Sauf au cours du bref épisode libre-échangiste du Second Empire, la politique commerciale pratiquée a été marquée par un protectionnisme partagé par les milieux économiques les plus influents sur les deux bords de la Méditerranée. Le développement harmonieux de l'Algérie n'y a pas gagné et c'est tardivement que sont apparus les méfaits de cette politique.

Dans ce contexte, une douane s'est constituée dont les caractéristiques mêlent à de fortes influences du modèle administratif métropolitain des singularités dans les domaines statutaire et organisationnel, singularités qui lui assurent une intéressante originalité.

SOURCES.

Comme il a été indiqué dans l'introduction, les sources bibliographiques relatives à l'histoire des douanes en Algérie sont trop anciennes pour être exploitables aujourd'hui.

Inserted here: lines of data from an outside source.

CellML model: Model Status

Publication: PMID 15465866

This model is known to run in OpenCell and COR to reproduce the output shown in the publication.
ABSTRACT: Calcium (Ca2+)-induced Ca2+ release (CICR) in cardiac myocytes exhibits high gain and is graded. These properties result from local control of Ca2+ release. Existing local control models of Ca2+ release in which interactions between L-Type Ca2+ channels (LCCs) and ryanodine-sensitive Ca2+ release channels (RyRs) are simulated stochastically are able to reconstruct these properties, but only at high computational cost. Here we present a general analytical approach for deriving simplified models of local control of CICR, consisting of low-dimensional systems of coupled ordinary differential equations, from these more complex local control models in which LCC-RyR interactions are simulated stochastically. The resulting model, referred to as the coupled LCC-RyR gating model, successfully reproduces a range of experimental data, including L-Type Ca2+ current in response to voltage-clamp stimuli, inactivation of LCC current with and without Ca2+ release from the sarcoplasmic reticulum, voltage-dependence of excitation-contraction coupling gain, graded release, and the force-frequency relationship. The model does so with low computational cost.
The original publication reference is cited below:
A Simplified Local Control Model of Calcium-Induced Calcium Release in Cardiac Ventricular Myocytes, R. Hinch, J.R. Greenstein, A.J. Tanskanen, L. Xu, R.L. Winslow, 2004 Biophysical Journal , 87, 3723-3736, PubMed ID: 15465866

Component Na_Ca_Exchanger
  I_NaCa = g_NCX * (exp(eta * FVRT) * Na_i^3 * Ca_o - exp((eta - 1) * FVRT) * Na_o^3 * Ca_i) / ((Na_o^3 + K_mNa^3) * (Ca_o + K_mCa) * (1 + k_sat * exp((eta - 1) * FVRT)))
Component Sarcolemmal_Ca_pump
  I_pCa = g_pCa * Ca_i / (K_mpCa + Ca_i)
Component membrane
  FVRT = F * V / (R * T)
  FVRT_Ca = 2 * FVRT
  V = {0 if time >= 0 and time <= 200; otherwise -80}
Component calmodulin_Ca_buffer
  beta_CMDN = (1 + k_CMDN * B_CMDN / (k_CMDN + Ca_i)^2)^(-1)
Component Background_Ca_current
  E_Ca = R * T / (2 * F) * ln(Ca_o / Ca_i)
  I_CaB = g_CaB * (E_Ca - V)
Component LCC_and_RyR_fluxes
  J_Rco = J_R * (Ca_SR - Ca_i) / (1 + J_R / g_D)
  J_Roo = {J_R * (Ca_SR - Ca_i + J_L / g_D * FVRT_Ca / (1 - exp(-FVRT_Ca)) * (Ca_SR - Ca_o * exp(-FVRT_Ca))) / (1 + J_R / g_D + J_L / g_D * FVRT_Ca / (1 - exp(-FVRT_Ca))) if abs(FVRT_Ca) > 1e-05; otherwise J_R * (Ca_SR - Ca_i + J_L / g_D * 1e-05 / (1 - exp(-1e-05)) * (Ca_SR - Ca_o * exp(-1e-05))) / (1 + J_R / g_D + J_L / g_D * 1e-05 / (1 - exp(-1e-05)))}
  J_Loc = {J_L * FVRT_Ca / (1 - exp(-FVRT_Ca)) * (Ca_o * exp(-FVRT_Ca) - Ca_i) / (1 + J_L / g_D * FVRT_Ca / (1 - exp(-FVRT_Ca))) if abs(FVRT_Ca) > 1e-05; otherwise J_L * 1e-05 / (1 - exp(-1e-05)) * (Ca_o * exp(-1e-05) - Ca_i) / (1 + J_L / g_D * 1e-05 / (1 - exp(-1e-05)))}
  J_Loo = {J_L * FVRT_Ca / (1 - exp(-FVRT_Ca)) * (Ca_o * exp(-FVRT_Ca) - Ca_i + J_R / g_D * (Ca_o * exp(-FVRT_Ca) - Ca_SR)) / (1 + J_R / g_D + J_L / g_D * FVRT_Ca / (1 - exp(FVRT_Ca))) if abs(FVRT_Ca) > 1e-05; otherwise J_L * 1e-05 / (1 - exp(-1e-05)) * (Ca_o * exp(-1e-05) - Ca_i + J_R / g_D * (Ca_o * exp(-1e-05) - Ca_SR)) / (1 + J_R / g_D + J_L / g_D * 1e-05 / (1 - exp(-1e-05)))}
Component convert_hinch
  I_LCC = (-1.5) * hinch_I_LCC * 2 * V_myo * F
  I_NaCa = hinch_I_NaCa * V_myo * F
  I_pCa = hinch_I_pCa * 2 * V_myo * F
  I_CaB = (-hinch_I_CaB) * 2 * V_myo * F
  I_RyR = 1.5 * hinch_I_RyR
Component troponin_Ca_buffer
  I_TRPN = k_m_TRPN * (B_TRPN - TRPN) - k_p_TRPN * TRPN * Ca_i
Component RyR_current
  J_R1 = y_oo * J_Roo + J_Rco * y_co
  J_R3 = J_Rco * beta_pcc / (beta_m + beta_pcc)
  I_RyR = (z_1 * J_R1 + z_3 * J_R3) * N / V_myo
Component SR_Ca_leak_current
  I_SR = g_SRl * (Ca_SR - Ca_i)
Component LCC_current
  J_L1 = J_Loo * y_oo + J_Loc * y_oc
  J_L2 = J_Loc * alpha_p / (alpha_p + alpha_m)
  I_LCC = (z_1 * J_L1 + z_2 * J_L2) * N / V_myo
Component SERCA
  I_SERCA = g_SERCA * Ca_i^2 / (K_SERCA^2 + Ca_i^2)
Component CaRU_states
  denom = (alpha_p + alpha_m) * ((alpha_m + beta_m + beta_poc) * (beta_m + beta_pcc) + alpha_p * (beta_m + beta_poc))
  y_oc = alpha_p * beta_m * (alpha_p + alpha_m + beta_m + beta_pcc) / denom
  y_co = alpha_m * (beta_pcc * (alpha_m + beta_m + beta_poc) + beta_poc * alpha_p) / denom
  y_oo = alpha_p * (beta_poc * (alpha_p + beta_m + beta_pcc) + beta_pcc * alpha_m) / denom
  y_cc = alpha_m * beta_m * (alpha_m + alpha_p + beta_m + beta_poc) / denom
  y_ci = alpha_m / (alpha_p + alpha_m)
  y_oi = alpha_p / (alpha_p + alpha_m)
  y_ic = beta_m / (beta_pcc + beta_m)
  y_io = beta_pcc / (beta_pcc + beta_m)
  y_ii = 1 - y_oc - y_co - y_oo - y_cc - y_ci - y_ic - y_oi - y_io
Component CaRU_Transitions
  expVL = exp((V - V_L) / del_VL)
  t_R = 1.17 * t_L
  alpha_p = expVL / (t_L * (expVL + 1))
  alpha_m = phi_L / t_L
  beta_poc = C_oc^2 / (t_R * (C_oc^2 + K_RyR^2))
  beta_pcc = Ca_i^2 / (t_R * (Ca_i^2 + K_RyR^2))
  beta_m = phi_R / t_R
  epsilon_pco = C_co * (expVL + a) / (tau_L * K_L * (expVL + 1))
  epsilon_pcc = Ca_i * (expVL + a) / (tau_L * K_L * (expVL + 1))
  epsilon_m = b * (expVL + a) / (tau_L * (b * expVL + a))
  mu_poc = (C_oc^2 + c * K_RyR^2) / (tau_R * (C_oc^2 + K_RyR^2))
  mu_pcc = (Ca_i^2 + c * K_RyR^2) / (tau_R * (Ca_i^2 + K_RyR^2))
  mu_moc = theta_R * d * (C_oc^2 + c * K_RyR^2) / (tau_R * (d * C_oc^2 + c * K_RyR^2))
  mu_mcc = theta_R * d * (Ca_i^2 + c * K_RyR^2) / (tau_R * (d * Ca_i^2 + c * K_RyR^2))
Component intracellular_ion_concentrations
  d(TRPN)/dtime = I_TRPN
  d(Ca_i)/dtime = beta_CMDN * (I_LCC + I_RyR - I_SERCA + I_SR + I_NaCa - I_pCa + I_CaB + I_TRPN)
  d(Ca_SR)/dtime = V_myo / V_SR * (-I_RyR + I_SERCA - I_SR)
  CaSR_plot = Ca_SR * V_SR / V_myo
Component DS_Calcium_Concentrations
  C_cc = Ca_i
  C_co = (Ca_i + J_R / g_D * Ca_SR) / (1 + J_R / g_D)
  C_oc = {(Ca_i + J_L / g_D * Ca_o * FVRT_Ca * exp(-FVRT_Ca) / (1 - exp(-FVRT_Ca))) / (1 + J_L / g_D * FVRT_Ca / (1 - exp(-FVRT_Ca))) if abs(FVRT_Ca) > 1e-09; otherwise (Ca_i + J_L / g_D * Ca_o) / (1 + J_L / g_D)}
  C_oo = {(Ca_i + J_R / g_D * Ca_SR + J_L / g_D * Ca_o * FVRT_Ca * exp(-FVRT_Ca) / (1 - exp(-FVRT_Ca))) / (1 + J_R / g_D + J_L / g_D * FVRT_Ca / (1 - exp(-FVRT_Ca))) if abs(FVRT_Ca) > 1e-09; otherwise (Ca_i + J_R / g_D * Ca_SR + J_L / g_D * Ca_o) / (1 + J_R / g_D + J_L / g_D)}
Component CaRU_reduced_states
  r_1 = y_oc * mu_poc + y_cc * mu_pcc
  r_2 = (alpha_p * mu_moc + alpha_m * mu_mcc) / (alpha_p + alpha_m)
  r_3 = beta_m * mu_pcc / (beta_m + beta_pcc)
  r_4 = mu_mcc
  r_5 = y_co * epsilon_pco + y_cc * epsilon_pcc
  r_6 = epsilon_m
  r_7 = alpha_m * epsilon_pcc / (alpha_p + alpha_m)
  r_8 = epsilon_m
  z_4 = 1 - z_1 - z_2 - z_3
  d(z_1)/dtime = (-(r_1 + r_5)) * z_1 + r_2 * z_2 + r_6 * z_3
  d(z_2)/dtime = r_1 * z_1 - (r_2 + r_7) * z_2 + r_8 * z_4
  d(z_3)/dtime = r_5 * z_1 - (r_6 + r_3) * z_3 + r_4 * z_4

En attendant l'éventuelle parution d'une étude contemporaine, il est possible de se référer aux ouvrages suivants qui ne sont pas spécifiques à la douane d'Algérie, mais y font allusion :

Jean Clinquart :

- L'administration des douanes en France sous la Restauration et la Monarchie de Juillet,
- L'administration des douanes en France de la révolution de 1848 à la Commune,
- L'administration des douanes en France sous la IIIe République (1871-1914)

Ouvrages publiés par l'Association pour l'histoire de l'administration des douanes, Ecole Nationale des douanes, 74, boulevard Bourdon, 92201, Neuilly-sur-Seine.

Ainsi que du même auteur :

- La Douane et les douaniers, Editions Tallandier, Paris, 1990.

Jean Clinquart
(Ancien directeur interrégional des douanes).